Segment Open

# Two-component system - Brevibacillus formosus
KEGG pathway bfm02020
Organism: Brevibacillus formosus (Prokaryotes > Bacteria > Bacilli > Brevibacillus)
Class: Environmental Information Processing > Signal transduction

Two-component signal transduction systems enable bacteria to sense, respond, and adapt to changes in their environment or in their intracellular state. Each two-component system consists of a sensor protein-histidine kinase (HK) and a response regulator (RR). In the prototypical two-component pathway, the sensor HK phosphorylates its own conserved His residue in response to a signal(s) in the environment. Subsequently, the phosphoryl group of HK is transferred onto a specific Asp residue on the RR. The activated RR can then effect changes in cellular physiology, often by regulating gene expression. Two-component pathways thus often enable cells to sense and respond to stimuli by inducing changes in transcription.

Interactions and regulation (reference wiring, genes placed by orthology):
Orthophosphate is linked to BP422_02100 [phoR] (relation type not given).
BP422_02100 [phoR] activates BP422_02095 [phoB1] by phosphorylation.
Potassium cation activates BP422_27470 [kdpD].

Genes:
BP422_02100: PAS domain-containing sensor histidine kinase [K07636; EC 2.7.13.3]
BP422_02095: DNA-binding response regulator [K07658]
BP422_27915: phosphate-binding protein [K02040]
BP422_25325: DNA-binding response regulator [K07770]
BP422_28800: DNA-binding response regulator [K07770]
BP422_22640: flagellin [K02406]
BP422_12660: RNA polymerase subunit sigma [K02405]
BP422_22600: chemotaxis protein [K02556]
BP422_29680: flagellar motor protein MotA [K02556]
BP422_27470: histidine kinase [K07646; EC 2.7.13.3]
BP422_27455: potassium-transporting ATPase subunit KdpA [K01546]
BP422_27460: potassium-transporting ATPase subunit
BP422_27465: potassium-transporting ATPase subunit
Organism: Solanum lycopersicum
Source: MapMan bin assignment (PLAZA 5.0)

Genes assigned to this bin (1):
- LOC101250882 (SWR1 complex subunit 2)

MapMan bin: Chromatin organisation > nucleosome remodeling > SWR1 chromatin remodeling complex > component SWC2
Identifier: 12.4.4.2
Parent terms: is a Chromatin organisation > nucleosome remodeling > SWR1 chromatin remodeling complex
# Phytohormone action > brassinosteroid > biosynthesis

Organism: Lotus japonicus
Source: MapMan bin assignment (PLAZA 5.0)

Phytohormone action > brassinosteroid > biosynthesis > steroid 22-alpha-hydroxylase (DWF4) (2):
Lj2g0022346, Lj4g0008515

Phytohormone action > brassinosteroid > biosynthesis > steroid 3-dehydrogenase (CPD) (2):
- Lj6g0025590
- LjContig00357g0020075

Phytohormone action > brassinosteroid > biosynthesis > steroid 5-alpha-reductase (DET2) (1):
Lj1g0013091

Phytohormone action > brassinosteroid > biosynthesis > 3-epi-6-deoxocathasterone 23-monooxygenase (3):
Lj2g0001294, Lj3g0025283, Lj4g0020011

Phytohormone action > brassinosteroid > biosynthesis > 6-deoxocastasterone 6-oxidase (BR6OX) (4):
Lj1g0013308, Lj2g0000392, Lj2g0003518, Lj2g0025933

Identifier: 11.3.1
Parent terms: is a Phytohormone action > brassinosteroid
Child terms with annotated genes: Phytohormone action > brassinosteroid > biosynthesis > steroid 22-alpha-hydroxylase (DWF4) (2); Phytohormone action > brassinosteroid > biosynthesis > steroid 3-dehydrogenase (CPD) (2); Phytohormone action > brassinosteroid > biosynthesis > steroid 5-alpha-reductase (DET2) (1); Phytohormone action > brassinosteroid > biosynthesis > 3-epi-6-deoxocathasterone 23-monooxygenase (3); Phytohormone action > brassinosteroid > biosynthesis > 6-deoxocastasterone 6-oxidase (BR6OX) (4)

Segment Closed
Segment Open

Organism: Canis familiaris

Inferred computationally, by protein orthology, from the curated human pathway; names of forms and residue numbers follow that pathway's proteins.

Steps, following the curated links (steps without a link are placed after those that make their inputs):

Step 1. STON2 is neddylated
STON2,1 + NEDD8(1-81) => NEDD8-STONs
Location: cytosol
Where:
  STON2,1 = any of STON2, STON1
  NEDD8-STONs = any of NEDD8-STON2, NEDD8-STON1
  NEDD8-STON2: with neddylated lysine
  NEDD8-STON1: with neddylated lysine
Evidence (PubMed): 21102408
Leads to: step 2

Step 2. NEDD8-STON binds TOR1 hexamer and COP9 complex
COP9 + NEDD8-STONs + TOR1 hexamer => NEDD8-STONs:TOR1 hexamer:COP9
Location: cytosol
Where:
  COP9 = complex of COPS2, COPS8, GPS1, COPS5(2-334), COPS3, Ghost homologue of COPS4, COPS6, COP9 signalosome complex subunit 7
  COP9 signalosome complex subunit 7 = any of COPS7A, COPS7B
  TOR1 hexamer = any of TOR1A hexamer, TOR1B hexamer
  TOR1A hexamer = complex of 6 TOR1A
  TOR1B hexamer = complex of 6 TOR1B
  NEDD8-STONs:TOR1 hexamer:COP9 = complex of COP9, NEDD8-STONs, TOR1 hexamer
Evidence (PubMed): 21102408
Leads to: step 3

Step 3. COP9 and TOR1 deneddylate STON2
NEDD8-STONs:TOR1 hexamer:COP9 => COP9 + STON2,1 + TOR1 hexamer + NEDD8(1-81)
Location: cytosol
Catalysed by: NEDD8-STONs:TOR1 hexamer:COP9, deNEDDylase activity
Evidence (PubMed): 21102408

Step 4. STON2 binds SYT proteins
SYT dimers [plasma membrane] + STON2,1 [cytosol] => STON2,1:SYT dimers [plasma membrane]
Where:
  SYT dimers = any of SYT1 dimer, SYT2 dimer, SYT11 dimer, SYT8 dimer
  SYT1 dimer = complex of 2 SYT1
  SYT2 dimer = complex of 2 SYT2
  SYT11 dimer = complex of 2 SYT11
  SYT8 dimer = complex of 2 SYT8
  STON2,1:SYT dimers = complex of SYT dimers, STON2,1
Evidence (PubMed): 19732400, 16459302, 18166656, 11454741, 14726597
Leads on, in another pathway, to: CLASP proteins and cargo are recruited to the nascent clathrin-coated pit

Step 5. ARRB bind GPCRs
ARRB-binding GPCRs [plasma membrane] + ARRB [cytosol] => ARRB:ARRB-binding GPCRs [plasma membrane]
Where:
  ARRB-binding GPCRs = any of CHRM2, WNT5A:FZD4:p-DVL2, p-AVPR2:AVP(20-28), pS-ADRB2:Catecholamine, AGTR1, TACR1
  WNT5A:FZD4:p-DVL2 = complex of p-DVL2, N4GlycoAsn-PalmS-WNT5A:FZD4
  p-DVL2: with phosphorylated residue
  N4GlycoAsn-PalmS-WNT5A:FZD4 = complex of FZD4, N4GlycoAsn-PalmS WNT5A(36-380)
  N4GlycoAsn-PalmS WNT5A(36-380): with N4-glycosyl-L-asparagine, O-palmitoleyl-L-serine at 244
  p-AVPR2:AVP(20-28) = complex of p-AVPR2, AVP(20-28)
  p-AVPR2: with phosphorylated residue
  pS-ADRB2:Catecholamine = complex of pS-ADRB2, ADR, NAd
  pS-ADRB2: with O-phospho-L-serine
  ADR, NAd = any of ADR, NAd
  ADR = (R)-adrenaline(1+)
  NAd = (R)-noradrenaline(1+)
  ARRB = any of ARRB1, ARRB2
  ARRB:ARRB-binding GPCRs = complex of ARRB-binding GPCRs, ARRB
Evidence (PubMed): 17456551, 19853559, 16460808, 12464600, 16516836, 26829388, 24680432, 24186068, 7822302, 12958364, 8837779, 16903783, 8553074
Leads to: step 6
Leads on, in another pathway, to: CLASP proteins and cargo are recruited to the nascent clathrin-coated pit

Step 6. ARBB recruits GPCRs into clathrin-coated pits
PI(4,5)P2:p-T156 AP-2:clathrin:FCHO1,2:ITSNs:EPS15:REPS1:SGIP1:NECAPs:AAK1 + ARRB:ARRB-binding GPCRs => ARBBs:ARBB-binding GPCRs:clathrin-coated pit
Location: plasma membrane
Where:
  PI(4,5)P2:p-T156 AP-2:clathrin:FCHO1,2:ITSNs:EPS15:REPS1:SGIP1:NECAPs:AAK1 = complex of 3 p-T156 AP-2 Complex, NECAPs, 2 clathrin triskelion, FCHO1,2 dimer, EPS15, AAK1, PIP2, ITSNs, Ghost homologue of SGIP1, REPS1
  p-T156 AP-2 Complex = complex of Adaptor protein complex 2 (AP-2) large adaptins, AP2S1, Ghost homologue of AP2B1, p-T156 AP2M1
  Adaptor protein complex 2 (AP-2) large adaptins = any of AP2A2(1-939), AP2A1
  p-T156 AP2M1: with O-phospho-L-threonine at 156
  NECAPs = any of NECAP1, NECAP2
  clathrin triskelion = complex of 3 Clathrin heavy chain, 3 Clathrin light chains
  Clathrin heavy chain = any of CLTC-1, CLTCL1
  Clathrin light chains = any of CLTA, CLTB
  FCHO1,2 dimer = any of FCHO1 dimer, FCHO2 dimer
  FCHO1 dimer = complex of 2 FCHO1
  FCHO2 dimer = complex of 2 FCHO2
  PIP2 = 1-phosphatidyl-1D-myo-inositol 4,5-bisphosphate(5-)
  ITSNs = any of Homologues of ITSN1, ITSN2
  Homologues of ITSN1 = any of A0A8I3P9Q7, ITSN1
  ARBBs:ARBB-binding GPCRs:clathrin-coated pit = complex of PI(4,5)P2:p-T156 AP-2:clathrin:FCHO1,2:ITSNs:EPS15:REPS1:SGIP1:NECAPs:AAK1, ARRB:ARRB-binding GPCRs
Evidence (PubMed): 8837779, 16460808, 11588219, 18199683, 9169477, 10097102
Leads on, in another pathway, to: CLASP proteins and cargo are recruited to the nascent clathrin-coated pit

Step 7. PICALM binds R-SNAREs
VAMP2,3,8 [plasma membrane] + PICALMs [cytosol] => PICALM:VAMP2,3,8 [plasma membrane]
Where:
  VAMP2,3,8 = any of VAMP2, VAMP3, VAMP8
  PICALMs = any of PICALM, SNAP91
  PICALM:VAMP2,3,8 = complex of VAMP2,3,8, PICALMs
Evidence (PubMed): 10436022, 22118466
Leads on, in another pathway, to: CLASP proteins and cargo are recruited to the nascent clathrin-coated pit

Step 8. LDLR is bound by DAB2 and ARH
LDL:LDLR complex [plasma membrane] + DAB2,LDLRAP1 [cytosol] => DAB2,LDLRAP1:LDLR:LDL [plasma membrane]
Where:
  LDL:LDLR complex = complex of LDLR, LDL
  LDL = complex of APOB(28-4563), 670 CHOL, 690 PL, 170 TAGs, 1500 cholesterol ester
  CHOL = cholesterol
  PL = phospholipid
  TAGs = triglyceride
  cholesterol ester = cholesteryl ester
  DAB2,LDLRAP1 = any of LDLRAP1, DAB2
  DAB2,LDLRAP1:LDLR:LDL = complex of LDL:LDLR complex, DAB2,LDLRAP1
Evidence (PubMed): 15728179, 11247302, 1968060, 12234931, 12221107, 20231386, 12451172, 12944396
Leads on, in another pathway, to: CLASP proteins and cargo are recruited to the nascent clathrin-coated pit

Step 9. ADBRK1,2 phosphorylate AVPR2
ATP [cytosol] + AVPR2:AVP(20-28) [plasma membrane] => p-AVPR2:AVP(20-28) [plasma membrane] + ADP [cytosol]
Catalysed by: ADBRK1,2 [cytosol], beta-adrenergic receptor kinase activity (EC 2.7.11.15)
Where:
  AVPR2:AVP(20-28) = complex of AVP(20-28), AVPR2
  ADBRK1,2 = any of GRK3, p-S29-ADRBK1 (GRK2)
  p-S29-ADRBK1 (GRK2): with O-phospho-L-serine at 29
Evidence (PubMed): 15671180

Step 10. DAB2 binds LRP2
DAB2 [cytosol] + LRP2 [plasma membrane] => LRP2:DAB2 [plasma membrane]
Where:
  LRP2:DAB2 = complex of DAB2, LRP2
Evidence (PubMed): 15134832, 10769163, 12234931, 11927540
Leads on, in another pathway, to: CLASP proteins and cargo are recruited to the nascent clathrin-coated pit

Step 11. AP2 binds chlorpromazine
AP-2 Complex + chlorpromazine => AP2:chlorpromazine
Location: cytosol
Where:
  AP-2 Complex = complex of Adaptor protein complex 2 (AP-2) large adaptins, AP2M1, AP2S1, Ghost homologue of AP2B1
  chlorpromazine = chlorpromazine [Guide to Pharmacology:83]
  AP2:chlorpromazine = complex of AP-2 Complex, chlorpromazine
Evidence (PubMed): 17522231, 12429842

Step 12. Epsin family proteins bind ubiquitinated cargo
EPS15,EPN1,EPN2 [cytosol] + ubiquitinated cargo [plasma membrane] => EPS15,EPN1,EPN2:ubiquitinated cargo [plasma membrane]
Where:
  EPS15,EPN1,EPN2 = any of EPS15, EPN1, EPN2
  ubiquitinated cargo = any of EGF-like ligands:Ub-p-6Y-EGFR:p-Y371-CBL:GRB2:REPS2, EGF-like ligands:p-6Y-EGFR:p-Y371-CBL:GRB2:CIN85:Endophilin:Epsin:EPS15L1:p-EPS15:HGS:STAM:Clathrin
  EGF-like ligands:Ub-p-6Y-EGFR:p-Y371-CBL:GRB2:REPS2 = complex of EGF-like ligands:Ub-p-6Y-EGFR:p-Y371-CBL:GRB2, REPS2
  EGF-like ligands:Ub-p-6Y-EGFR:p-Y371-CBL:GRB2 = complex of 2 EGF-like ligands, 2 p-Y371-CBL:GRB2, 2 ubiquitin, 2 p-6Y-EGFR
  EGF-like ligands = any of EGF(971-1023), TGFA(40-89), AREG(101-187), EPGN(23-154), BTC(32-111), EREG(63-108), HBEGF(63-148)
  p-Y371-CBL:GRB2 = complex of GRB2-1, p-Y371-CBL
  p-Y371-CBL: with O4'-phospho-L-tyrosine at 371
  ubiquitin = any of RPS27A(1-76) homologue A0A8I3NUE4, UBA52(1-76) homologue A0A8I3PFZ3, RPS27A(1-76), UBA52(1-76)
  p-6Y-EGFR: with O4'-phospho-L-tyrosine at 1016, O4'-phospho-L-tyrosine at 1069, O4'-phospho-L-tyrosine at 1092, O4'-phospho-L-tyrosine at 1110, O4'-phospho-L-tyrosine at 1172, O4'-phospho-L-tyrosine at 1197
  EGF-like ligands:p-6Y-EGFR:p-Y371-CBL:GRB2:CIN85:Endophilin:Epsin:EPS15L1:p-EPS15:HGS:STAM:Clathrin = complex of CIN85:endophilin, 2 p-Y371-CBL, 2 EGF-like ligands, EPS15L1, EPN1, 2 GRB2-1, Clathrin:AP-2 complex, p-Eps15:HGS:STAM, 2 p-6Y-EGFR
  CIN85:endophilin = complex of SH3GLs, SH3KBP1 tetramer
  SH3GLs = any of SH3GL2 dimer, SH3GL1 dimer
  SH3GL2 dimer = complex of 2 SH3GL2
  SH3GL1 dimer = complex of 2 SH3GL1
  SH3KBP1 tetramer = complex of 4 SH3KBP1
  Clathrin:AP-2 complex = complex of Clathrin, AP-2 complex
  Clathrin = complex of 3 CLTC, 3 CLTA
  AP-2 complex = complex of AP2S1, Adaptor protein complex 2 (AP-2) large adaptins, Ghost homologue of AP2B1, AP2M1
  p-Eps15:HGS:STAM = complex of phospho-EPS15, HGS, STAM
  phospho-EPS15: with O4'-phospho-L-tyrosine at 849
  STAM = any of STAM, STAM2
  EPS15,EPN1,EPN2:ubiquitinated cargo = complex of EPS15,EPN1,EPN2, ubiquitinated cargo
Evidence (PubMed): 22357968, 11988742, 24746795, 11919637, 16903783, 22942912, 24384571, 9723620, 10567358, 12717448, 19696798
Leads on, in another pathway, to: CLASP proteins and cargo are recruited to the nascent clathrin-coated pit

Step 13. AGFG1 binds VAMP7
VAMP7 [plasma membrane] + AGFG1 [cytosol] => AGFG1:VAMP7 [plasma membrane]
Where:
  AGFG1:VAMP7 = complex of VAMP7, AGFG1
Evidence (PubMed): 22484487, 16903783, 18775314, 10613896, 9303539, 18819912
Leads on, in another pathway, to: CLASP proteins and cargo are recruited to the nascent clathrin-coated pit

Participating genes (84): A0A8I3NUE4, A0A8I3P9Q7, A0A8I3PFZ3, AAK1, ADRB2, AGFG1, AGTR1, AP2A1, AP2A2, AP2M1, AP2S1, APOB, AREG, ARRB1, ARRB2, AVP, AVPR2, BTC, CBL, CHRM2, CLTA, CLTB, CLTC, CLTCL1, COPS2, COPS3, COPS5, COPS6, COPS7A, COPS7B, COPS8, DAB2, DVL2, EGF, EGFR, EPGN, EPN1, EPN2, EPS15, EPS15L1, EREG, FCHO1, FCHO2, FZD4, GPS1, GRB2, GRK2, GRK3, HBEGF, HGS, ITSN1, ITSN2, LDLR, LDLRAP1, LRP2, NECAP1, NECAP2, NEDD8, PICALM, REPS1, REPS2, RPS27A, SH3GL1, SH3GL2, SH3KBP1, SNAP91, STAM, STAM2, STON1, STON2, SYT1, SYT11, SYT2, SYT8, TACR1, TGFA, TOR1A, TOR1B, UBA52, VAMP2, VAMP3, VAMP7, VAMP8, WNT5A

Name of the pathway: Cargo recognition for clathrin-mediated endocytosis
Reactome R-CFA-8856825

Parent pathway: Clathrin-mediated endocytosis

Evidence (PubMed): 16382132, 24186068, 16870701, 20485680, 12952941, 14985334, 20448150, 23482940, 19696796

Segment Closed
Segment Open

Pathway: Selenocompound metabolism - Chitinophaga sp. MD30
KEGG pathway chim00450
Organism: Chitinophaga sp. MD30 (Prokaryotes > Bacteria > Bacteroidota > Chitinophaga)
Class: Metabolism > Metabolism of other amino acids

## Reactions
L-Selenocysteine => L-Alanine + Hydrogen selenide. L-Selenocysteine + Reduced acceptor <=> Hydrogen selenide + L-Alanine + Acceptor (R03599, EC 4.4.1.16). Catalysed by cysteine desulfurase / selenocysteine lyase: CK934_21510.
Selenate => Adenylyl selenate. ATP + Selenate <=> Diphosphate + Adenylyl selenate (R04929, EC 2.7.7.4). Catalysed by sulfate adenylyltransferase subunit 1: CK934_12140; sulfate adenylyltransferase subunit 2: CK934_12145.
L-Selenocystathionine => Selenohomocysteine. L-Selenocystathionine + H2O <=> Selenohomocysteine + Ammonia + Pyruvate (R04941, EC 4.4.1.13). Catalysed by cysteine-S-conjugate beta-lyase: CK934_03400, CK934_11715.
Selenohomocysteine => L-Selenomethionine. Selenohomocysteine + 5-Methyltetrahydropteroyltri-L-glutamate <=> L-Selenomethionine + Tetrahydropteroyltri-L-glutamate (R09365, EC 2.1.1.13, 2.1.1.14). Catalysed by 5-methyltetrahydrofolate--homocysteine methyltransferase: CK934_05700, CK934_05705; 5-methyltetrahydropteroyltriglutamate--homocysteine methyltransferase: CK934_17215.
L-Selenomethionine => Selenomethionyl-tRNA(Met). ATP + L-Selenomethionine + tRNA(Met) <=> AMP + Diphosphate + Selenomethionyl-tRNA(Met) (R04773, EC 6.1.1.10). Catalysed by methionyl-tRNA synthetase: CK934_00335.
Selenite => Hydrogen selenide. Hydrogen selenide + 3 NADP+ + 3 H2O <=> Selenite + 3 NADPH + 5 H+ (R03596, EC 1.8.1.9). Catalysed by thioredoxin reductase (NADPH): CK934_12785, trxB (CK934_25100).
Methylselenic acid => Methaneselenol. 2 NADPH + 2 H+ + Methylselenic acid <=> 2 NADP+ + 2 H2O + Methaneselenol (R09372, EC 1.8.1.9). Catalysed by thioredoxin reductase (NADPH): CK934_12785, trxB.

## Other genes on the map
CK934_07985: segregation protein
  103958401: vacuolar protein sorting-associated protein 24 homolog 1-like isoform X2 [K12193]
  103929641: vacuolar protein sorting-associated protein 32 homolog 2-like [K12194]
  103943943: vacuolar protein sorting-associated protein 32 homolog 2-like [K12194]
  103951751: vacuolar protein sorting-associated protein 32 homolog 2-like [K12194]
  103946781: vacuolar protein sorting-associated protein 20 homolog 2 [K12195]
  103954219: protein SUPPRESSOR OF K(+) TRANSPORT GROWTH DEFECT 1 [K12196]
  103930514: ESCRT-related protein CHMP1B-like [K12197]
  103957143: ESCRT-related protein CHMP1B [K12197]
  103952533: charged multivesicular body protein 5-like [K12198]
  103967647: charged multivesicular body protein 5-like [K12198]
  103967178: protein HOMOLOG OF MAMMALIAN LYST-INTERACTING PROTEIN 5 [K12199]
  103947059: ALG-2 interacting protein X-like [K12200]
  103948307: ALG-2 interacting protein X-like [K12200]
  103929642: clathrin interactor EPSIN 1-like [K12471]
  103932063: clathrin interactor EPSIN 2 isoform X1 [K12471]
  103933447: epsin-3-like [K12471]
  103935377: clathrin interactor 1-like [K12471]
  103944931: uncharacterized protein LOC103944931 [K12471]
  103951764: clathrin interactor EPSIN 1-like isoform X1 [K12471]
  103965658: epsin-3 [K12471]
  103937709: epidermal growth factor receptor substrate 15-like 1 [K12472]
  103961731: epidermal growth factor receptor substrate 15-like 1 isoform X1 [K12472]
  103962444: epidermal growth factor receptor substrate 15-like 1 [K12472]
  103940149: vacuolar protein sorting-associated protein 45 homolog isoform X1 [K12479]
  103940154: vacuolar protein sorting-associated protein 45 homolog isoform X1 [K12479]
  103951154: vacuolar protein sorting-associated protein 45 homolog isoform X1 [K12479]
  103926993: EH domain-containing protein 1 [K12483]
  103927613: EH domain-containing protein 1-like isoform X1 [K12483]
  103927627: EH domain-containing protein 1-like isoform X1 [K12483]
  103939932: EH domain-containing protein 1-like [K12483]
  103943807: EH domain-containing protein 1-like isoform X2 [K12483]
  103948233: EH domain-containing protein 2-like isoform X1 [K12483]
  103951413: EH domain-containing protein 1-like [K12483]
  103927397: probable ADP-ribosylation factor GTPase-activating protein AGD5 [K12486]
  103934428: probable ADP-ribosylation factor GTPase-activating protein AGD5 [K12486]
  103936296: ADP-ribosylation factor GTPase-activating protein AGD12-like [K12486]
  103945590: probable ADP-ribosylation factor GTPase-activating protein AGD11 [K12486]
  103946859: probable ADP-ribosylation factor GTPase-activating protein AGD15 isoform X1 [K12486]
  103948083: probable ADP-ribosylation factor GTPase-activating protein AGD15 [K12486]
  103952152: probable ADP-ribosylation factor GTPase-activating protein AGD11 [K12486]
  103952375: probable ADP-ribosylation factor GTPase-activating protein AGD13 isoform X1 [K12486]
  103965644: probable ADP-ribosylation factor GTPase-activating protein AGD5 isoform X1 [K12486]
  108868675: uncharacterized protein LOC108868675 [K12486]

Segment Closed

Look above for the line holding "N4GlycoAsn-PalmS WNT5A(36-380): with" and the line holding "FCHO1,2 dimer = any". Retype both, and every line between them, word for word and nothing else.

Exercise answer:
  N4GlycoAsn-PalmS WNT5A(36-380): with N4-glycosyl-L-asparagine, O-palmitoleyl-L-serine at 244
  p-AVPR2:AVP(20-28) = complex of p-AVPR2, AVP(20-28)
  p-AVPR2: with phosphorylated residue
  pS-ADRB2:Catecholamine = complex of pS-ADRB2, ADR, NAd
  pS-ADRB2: with O-phospho-L-serine
  ADR, NAd = any of ADR, NAd
  ADR = (R)-adrenaline(1+)
  NAd = (R)-noradrenaline(1+)
  ARRB = any of ARRB1, ARRB2
  ARRB:ARRB-binding GPCRs = complex of ARRB-binding GPCRs, ARRB
Evidence (PubMed): 17456551, 19853559, 16460808, 12464600, 16516836, 26829388, 24680432, 24186068, 7822302, 12958364, 8837779, 16903783, 8553074
Leads to: step 6
Leads on, in another pathway, to: CLASP proteins and cargo are recruited to the nascent clathrin-coated pit

Step 6. ARBB recruits GPCRs into clathrin-coated pits
PI(4,5)P2:p-T156 AP-2:clathrin:FCHO1,2:ITSNs:EPS15:REPS1:SGIP1:NECAPs:AAK1 + ARRB:ARRB-binding GPCRs => ARBBs:ARBB-binding GPCRs:clathrin-coated pit
Location: plasma membrane
Where:
  PI(4,5)P2:p-T156 AP-2:clathrin:FCHO1,2:ITSNs:EPS15:REPS1:SGIP1:NECAPs:AAK1 = complex of 3 p-T156 AP-2 Complex, NECAPs, 2 clathrin triskelion, FCHO1,2 dimer, EPS15, AAK1, PIP2, ITSNs, Ghost homologue of SGIP1, REPS1
  p-T156 AP-2 Complex = complex of Adaptor protein complex 2 (AP-2) large adaptins, AP2S1, Ghost homologue of AP2B1, p-T156 AP2M1
  Adaptor protein complex 2 (AP-2) large adaptins = any of AP2A2(1-939), AP2A1
  p-T156 AP2M1: with O-phospho-L-threonine at 156
  NECAPs = any of NECAP1, NECAP2
  clathrin triskelion = complex of 3 Clathrin heavy chain, 3 Clathrin light chains
  Clathrin heavy chain = any of CLTC-1, CLTCL1
  Clathrin light chains = any of CLTA, CLTB
  FCHO1,2 dimer = any of FCHO1 dimer, FCHO2 dimer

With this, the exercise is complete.